● Records excerpted from a collection
Disease: Neonatal Pulmonary Hypertension
Species: Rattus norvegicus
Database: Rat Genome Database disease ontology annotations
Identifier: DOID:9003515
Synonyms: PHN
Parent terms: is a primary pulmonary hypertension; is a Infant, Newborn, Diseases
Evidence codes: ISO sequence orthology

Genes annotated directly (1):
- Cps1 (carbamoyl-phosphate synthase 1): ISO from ClinVar PMID:12655559
Proteolysis general: cysteine: other
Caenorhabditis elegans, WormCat

Genes (10):
ulp-5, clpr-2, cpr-5, clpr-4, R09F10.1, R07E3.1, C49A9.4, csp-3, C17C3.2, C17C3.13
POP5, PPAN, PPAN-P2RY11, PPHLN1, PPIB, PPID, PPIE, PPIEL, PPIG, PPIH, PPIL2, PPIL4, PPM1G, PPME1, PPP1CA, PPP1R35, PPP2R1A, PPP2R5E, PPP4C, PPP4R3B, PPP6C, PPRC1, PRCC, PRDM15, PRDM4,
PRELID1, PRIM2, PRKAB1, PRKAG1, PRKCSH, PRKDC, PRMT6, PRORP, PRP4K, PRPF18, PRPF19, PRPF3, PRPF31, PRPF38A, PRPF38B, PRPF4, PRPF6, PRPF8, PRR14L, PRSS30P, PRUNE1, PSEN1, PSENEN, PSMA5, PSMA6,
PSMB1, PSMB3, PSMB4, PSMB7, PSMC1, PSMC2, PSMC3, PSMC3IP, PSMC4, PSMC5, PSMC6, PSMD10, PSMD11, PSMD12, PSMD13, PSMD14, PSMD4, PSMD6, PSMD7, PSMD8, PSMD9, PSME3, PSME3IP1, PSMG3, PSMG3-AS1,
PTAR1, PTCD1, PTPN1, PTPN11, PTPN23, PTRH1, PTRH2, PUM3, PUS3, PWP2, PYCR2, PYGO2, PYROXD1, QARS, RAB11A, RAB11B, RAB18, RAB24, RAB3GAP2, RAB40C, RAB4B, RAB4B-EGLN2, RAB5A, RAB5B, RAB5C,
RAB7A, RAB8A, RABEPK, RABGAP1, RABGEF1, RAC1, RAC2, RACK1, RAD1, RAD18, RAD21, RAD23A, RAD51AP1, RAD51C, RAD54L, RAE1, RAI1, RALA, RAMAC, RAP2C, RARS1, RARS2, RB1, RB1CC1, RBAK,
RBM22, RBM28, RBM3, RBM34, RBM45, RBM48, RBM6, RBMX2, RBSN, RCHY1, RECQL5, RER1, RETREG2, REXO4, RFC2, RFC3, RFC4, RFNG, RFWD3, RFXANK, RGL2, RGP1, RGS5, RHOT2, RIC3,
RING1, RINT1, RIOK1, RLIM, RMDN1, RMND1, RMND5B, RNASEH1, RNASEH1-DT, RNF113A, RNF115, RNF121, RNF123, RNF167, RNF168, RNF185, RNF20, RNF214, RNF25, RNF31, RNF34, RNF4, RNF41, RNF6, RNGTT,
RNMT, ROMO1, RP9, RPA2, RPAIN, RPAP1, RPE, RPF1, RPF2, RPIA, RPL11, RPL13, RPL13A, RPL13AP5, RPL18, RPL18A, RPL24, RPL26, RPL26L1, RPL27, RPL28, RPL29, RPL3, RPL30, RPL31,
RPL32, RPL32P3, RPL34, RPL35, RPL36AL, RPL37, RPL37A, RPL38, RPL4, RPL41, RPL8, RPLP0, RPLP1, RPP14, RPRD1B, RPS13, RPS14, RPS15, RPS16, RPS17, RPS19BP1, RPS20, RPS21, RPS25, RPS26,
RPS27, RPS2P32, RPS3, RPS3A, RPS5, RPS6, RPS6KC1, RPS7, RPSA, RRAGA, RRN3, RRP12, RRP15, RRP36, RRS1, RSBN1, RSL1D1, RSPRY1, RSRC2, RTTN, RUVBL1, RWDD4, SAMD15, SAMD8, SAMM50,
SAP30BP, SAP30L, SAP30L-AS1, SAR1A, SAR1B, SART1, SART3, SASS6, SBDS, SBDSP1, SBNO2, SCAMP3, SCAND2P, SCAND3, SCARNA2, SCFD1, SCNM1, SCO1, SCRN3, SCYL3, SDAD1, SDF4, SDHAF1, SDHAF2, SDHB,
SDHC, SDHD, SDR39U1, SDR42E1, SEC13, SEC14L1, SEC22B, SEC23B, SEC23IP, SEC24A, SEC24C, SEC31A, SEC61A1, SEC61G, SECISBP2, SELENOK, SELENOO, SENP5, SENP7, SERBP1, SERINC1, SERINC5, SERP1, SETD4, SETD6,
SETDB1, SETDB2, SETX, SF3A1, SF3A2, SF3A3, SF3B1, SF3B2, SF3B5, SFSWAP, SFT2D1, SGO2, SGTA, SH2B1, SHKBP1, SHQ1, SIKE1, SIRT2, SIRT6, SIRT7, SKP2, SLC15A4, SLC20A2, SLC25A17, SLC25A19,
SLC25A20, SLC25A32, SLC25A44, SLC25A46, SLC25A5-AS1, SLC25A53, SLC30A6, SLC30A7, SLC30A9, SLC33A1, SLC35A2, SLC35A3, SLC35B3, SLC35B4, SLC35E3, SLC35H1, SLC37A3, SLC38A10, SLC38A12, SLC38A9, SLC39A13, SLC39A3, SLC39A6, SLC39A9, SLC4A2,
SLC50A1, SLC52A2, SLC60A2, SLC71A2, SLC71A3P, SLC75A1, SLC9A8, SLF1, SLFN5, SLIRP, SLU7, SLX1A, SLX1B, SLX4, SLX9, SMAP2, SMARCAL1, SMARCD1, SMCHD1, SMG7-AS1, SMG8, SMIM26, SMN1, SMN2, SMU1,
SMUG1, SND1, SNF8, SNHG10, SNHG11, SNHG20, SNHG6, SNIP1, SNRNP200, SNRNP27, SNRPA1, SNRPB, SNRPB2, SNRPD1, SNRPD3, SNRPE, SNRPG, SNU13, SNW1, SNX1, SNX17, SNX19, SNX29, SP140L, SP2,
SPAG8, SPATA2, SPG11, SPHK2, SPICE1, SPIN3, SPOPL, SPPL2A, SPSB2, SPSB3, SPTLC1, SPTY2D1, SRBD1, SREK1IP1, SRFBP1, SRP14, SRP19, SRP54, SRP72, SRPRA, SRRM2, SRSF2, SRSF4, SRSF5, SRSF9,
SSB, SSBP1, SSR2, SSR3, SSRP1, STAM2, STAMBP, STAT1, STAU1, STIP1, STK11IP, STK16, STK36, STK38L, STK4, STK40, STN1, STOML1, STOML2, STRAP, STX10, STX16, STX16-NPEPL1, STX18, STX18-AS1,
STYXL1, SUB1, SUGT1, SUMO1, SUPT20H, SUPT3H, SUPT4H1, SUPT5H, SUPT7L, SURF1, SURF2, SURF6, SWSAP1, SWT1, SYAP1, SYF2, SYMPK, SYNJ1, SYNJ2BP, SYNJ2BP-COX16, SYVN1, SZT2, TACO1, TAF10, TAF11,
TAF12, TAF13, TAF1A, TAF1B, TAF1C, TAF2, TAF7, TARS2, TASP1, TATDN1, TATDN3, TBC1D13, TBC1D15, TBC1D19, TBC1D22A, TBC1D7, TBCE, TBCEL, TBL3, TBP, TCEANC2, TCOF1, TCP1, TDG, TDP2,
TECPR1, TECPR2, TEFM, TENT2, TERF2, TERF2IP, TES, TESPA1, TEX10, TEX22, TFB1M, TFB2M, TFG, TFIP11, TFRC, TGOLN2, TGS1, THADA, THAP1, THAP10, THAP2, THAP5, THAP6, THAP9, THOC5,
THSD1P1, THUMPD3, TIGD4, TIMM10, TIMM10B, TIMM17A, TIMM23, TIMM8B, TIMM9, TIMMDC1, TINF2, TIPRL, TLN1, TM2D3, TM9SF1, TM9SF2, TM9SF3, TM9SF4, TMA7, TMBIM4, TMBIM6, TMCO1, TMED10, TMED2, TMED7,
TMED7-TICAM2, TMEM101, TMEM102, TMEM115, TMEM116, TMEM127, TMEM128, TMEM129, TMEM147, TMEM14B, TMEM160, TMEM161B, TMEM167A, TMEM175, TMEM179B, TMEM184C, TMEM186, TMEM198, TMEM198B, TMEM203, TMEM208, TMEM209, TMEM222, TMEM223, TMEM234,
TMEM33, TMEM39A, TMEM41A, TMEM41B, TMEM59, TMEM67, TMEM68, TMEM69, TMEM94, TMEM9B, TMF1, TMUB1, TMUB2, TMX2, TMX2-CTNND1, TMX3, TNFAIP1, TNKS, TNRC6A, TOB2P1, TOMM20, TOMM22, TOMM5, TOMM6, TOP3A,
TOP3B, TOPBP1, TOR1A, TOR1AIP2, TOR1B, TOX4, TPD52L2, TPGS1, TPRKB, TPT1, TPX2, TRA2B, TRAF1, TRAFD1, TRAIP, TRAPPC1, TRAPPC10, TRAPPC11, TRAPPC12, TRAPPC2, TRAPPC2B, TRAPPC4, TRAPPC6B, TRIM35, TRIM4,
TRIM41, TRIM44, TRIM61, TRIP13, TRIP4, TRMT10B, TRMT10C, TRMT11, TRMT112, TRMT13, TRMT1L, TRMT2A, TRMT44, TRMT6, TRMT61A, TRNT1, TRPT1, TSC2, TSEN15, TSG101, TSLIG1, TSLIG3B, TSNARE1, TSNAX, TSNAX-DISC1,
TSTD1, TTC1, TTC13, TTC14, TTC17, TTC23L, TTC31, TTC4, TTC9C, TTF1, TTI1, TTI2, TTK, TTLL1, TTPAL, TUBGCP3, TUBGCP4, TUBGCP6, TUFM, TUSC2, TUT1, TUT7, TVP23B, TWF1, TXLNG,
TXN2, TXNDC17, TXNDC9, TXNL1, TYW1, TYW1B, TYW2, TYW5, U2AF1L4, U2SURP, UACA, UBA2, UBA52, UBA6, UBA6-DT, UBAC1, UBALD1, UBE2F, UBE2F-SCLY, UBE2G2, UBE2J2, UBE2V1, UBE3B, UBE4A, UBFD1,
UBL5, UBL7, UBLCP1, UBOX5, UBR1, UBR2, UBR4, UBR7, UBXN1, UBXN2B, UBXN6, UBXN8, UCK1, UCKL1, UFD1, UFM1, UGGT1, UGGT2, ULK4, UMPS, UNC45A, UNC50, UQCR11, UQCRH, UQCRQ,
URB1, URM1, USE1, USF1, USP10, USP11, USP16, USP20, USP30, USP32, USP33, USP38, USP4, USPL1, UTP11, UTP14A, UTP23, UTP25, UTP3, UTP4, UTP6, VAC14, VCF1, VCF2, VCPIP1,
VIRMA, VMA12, VMA21, VMP1, VPS11, VPS13B, VPS18, VPS25, VPS26C, VPS33B, VPS37B, VPS37C, VPS39, VPS4B, VPS53, VPS72, VTA1, VTI1A, VWA8, WAC, WARS1, WAS, WASF1, WASH5P, WASH7P,
WASHC3, WBP11, WDPCP, WDR1, WDR11, WDR18, WDR24, WDR25, WDR3, WDR31, WDR35, WDR36, WDR37, WDR45B, WDR48, WDR53, WDR55, WDR70, WDR73, WDR83OS, WDR90, WDR93, WRAP53, WRAP73, XAB2,
XPC, XPNPEP3, XPOT, XRCC4, XRCC5, XRN2, YAE1, YBEY, YES1, YIF1A, YIPF2, YIPF3, YIPF4, YJU2, YJU2B, YKT6, YME1L1, YRDC, YTHDF3, YWHAB, ZBED8L, ZBTB17, ZBTB26, ZBTB3, ZBTB37,
ZBTB43, ZBTB48, ZBTB49, ZBTB5, ZBTB6, ZC3H10, ZC3H13, ZC3H18, ZC3H4, ZC3HC1, ZCCHC7, ZCCHC9, ZCRB1, ZDHHC4, ZDHHC7, ZER1, ZFAND2A, ZFC3H1, ZFP3, ZFP37, ZFP41, ZFP62, ZFPL1, ZFYVE1, ZIK1,
ZKSCAN1, ZKSCAN2, ZKSCAN3, ZKSCAN4, ZKSCAN7, ZKSCAN8, ZMPSTE24, ZNF100, ZNF101, ZNF12, ZNF121, ZNF124, ZNF132, ZNF134, ZNF138, ZNF141, ZNF143, ZNF155, ZNF16, ZNF160, ZNF17, ZNF174, ZNF175, ZNF180, ZNF184,
ZNF189, ZNF195, ZNF197, ZNF2, ZNF202, ZNF205, ZNF211, ZNF213, ZNF22, ZNF221, ZNF222, ZNF223, ZNF224, ZNF225, ZNF226, ZNF227, ZNF229, ZNF23, ZNF230, ZNF233, ZNF234, ZNF235, ZNF239, ZNF251, ZNF252P,
ZNF256, ZNF26, ZNF263, ZNF264, ZNF266, ZNF268, ZNF274, ZNF276, ZNF277, ZNF283, ZNF284, ZNF286A, ZNF3, ZNF304, ZNF324, ZNF324B, ZNF333, ZNF337, ZNF34, ZNF343, ZNF35, ZNF362, ZNF396, ZNF397, ZNF398,
ZNF408, ZNF416, ZNF417, ZNF419, ZNF420, ZNF425, ZNF430, ZNF431, ZNF44, ZNF45, ZNF451, ZNF460, ZNF461, ZNF470, ZNF473, ZNF485, ZNF490, ZNF493, ZNF496, ZNF497, ZNF501, ZNF502, ZNF506, ZNF511, ZNF512,
ZNF513, ZNF517, ZNF519, ZNF528, ZNF530, ZNF543, ZNF546, ZNF547, ZNF548, ZNF549, ZNF551, ZNF552, ZNF557, ZNF561, ZNF562, ZNF564, ZNF568, ZNF569, ZNF572, ZNF578, ZNF579, ZNF580, ZNF581, ZNF584, ZNF585A,
ZNF585B, ZNF586, ZNF587, ZNF593, ZNF594, ZNF597, ZNF599, ZNF605, ZNF616, ZNF622, ZNF653, ZNF669, ZNF670, ZNF670-ZNF695, ZNF671, ZNF677, ZNF684, ZNF691, ZNF696, ZNF7, ZNF70, ZNF707, ZNF724, ZNF740, ZNF747,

● Work instructions
Tell me how many lines of the records include the word "Genes", replying with the number alone.

● Completed exercise
2